JÜRGEN STREECK: Well, I think part of this may simply be the constraints imposed by the institution, improv theater, or dance rehearsal, or dance performance. In this recording by Ornette Coleman (1961), entitled Free Jazz and recorded in 1960, two jazz quartets meet and start playing. There’s not even a theme, no premeditated rhythm, none of that. It’s an encounter created out of nothing. So there, how long this will take, who will take a solo, when, none of that is constrained. Except, of course eventually the record, I don’t know, is maybe 50 minutes long, so ultimately, there is a time constraint, but, other than that, I think the constraints are set moment by moment. One player plays, and somehow I have to connect with that. And of course, then the audience was definitely at the time of divided opinion on how to appreciate that, or whether to accept that as serious music.

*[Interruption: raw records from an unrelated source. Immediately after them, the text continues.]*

daphnetin modification in an organism or community that the file does not name
Subsystem of Prokaryote_Universal (emmamglass/reconstructor), a genome-scale metabolic model of an organism or community that the file does not name. It holds 4 reactions.
The model file names no subsystems; reactions are grouped by the subsystem or pathway that their identifiers have in BiGG, VMH, KEGG or MetaCyc.

1. rxn41815_c
   S-Adenosyl-L-methionine + Daphnetin <=> S-Adenosyl-homocysteine + H+ + 7-hydroxy-8-methoxychromen-2-one  (cytosol)

2. daphnin transglucosylase (8-O-glucosyltransferase activity)
   D-Glucose + Daphnetin <=> H2O + 7-hydroxy-8-[(2S,3R,4S,5S,6R)-3,4,5-trihydroxy-6-(hydroxymethyl)oxan-2-yl]oxychromen-2-one  (cytosol)

3. hydroxycinnamte 4-beta-glucosyltransferase, EC 2.4.1.126
   UDP-glucose + Daphnetin => UDP + 4-O- beta -D-glucosyl-daphnetin  (cytosol)

4. rxn48413_c
   UDP-glucose + Daphnetin <=> UDP + 3-O-beta-D-glucosyl-daphnetin  (cytosol)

NORMA MENDOZA-DENTON: Yeah. Yeah. I’m thinking of, Mondada’s (Reference Mondada2014) work with the surgeon and surgeon’s assistant, where you have a surgeon, who expects help from the assistant, and they are both looking into microscopes and working in this tiny, tiny space. When the surgeon needs help, they’ll wave the tiny little pliers a little bit, both to signal that there must be a motion now and to point to where. And this is all, of course, all routinized. But you have to think about the possibility that suddenly the assistant needs to take another job in another town, and the next person comes in. Because of the constraints of the task, the constraints of the space, and the constraints of the person who is under sedation, this needs to happen quickly, we can’t talk a lot. The constraints of the situation itself make it so that whoever steps into the surgeon or assistant role has to have some of these tiny movements. It’s what makes sense within the frame. Right?
JÜRGEN STREECK: Yeah, that’s definitely true, right. Yeah, an altogether different constraint framework. In a way, there’s very little that can be done, right, in the way of producing communicative science. Speaking of constraints, and improvisation, I think our time is out.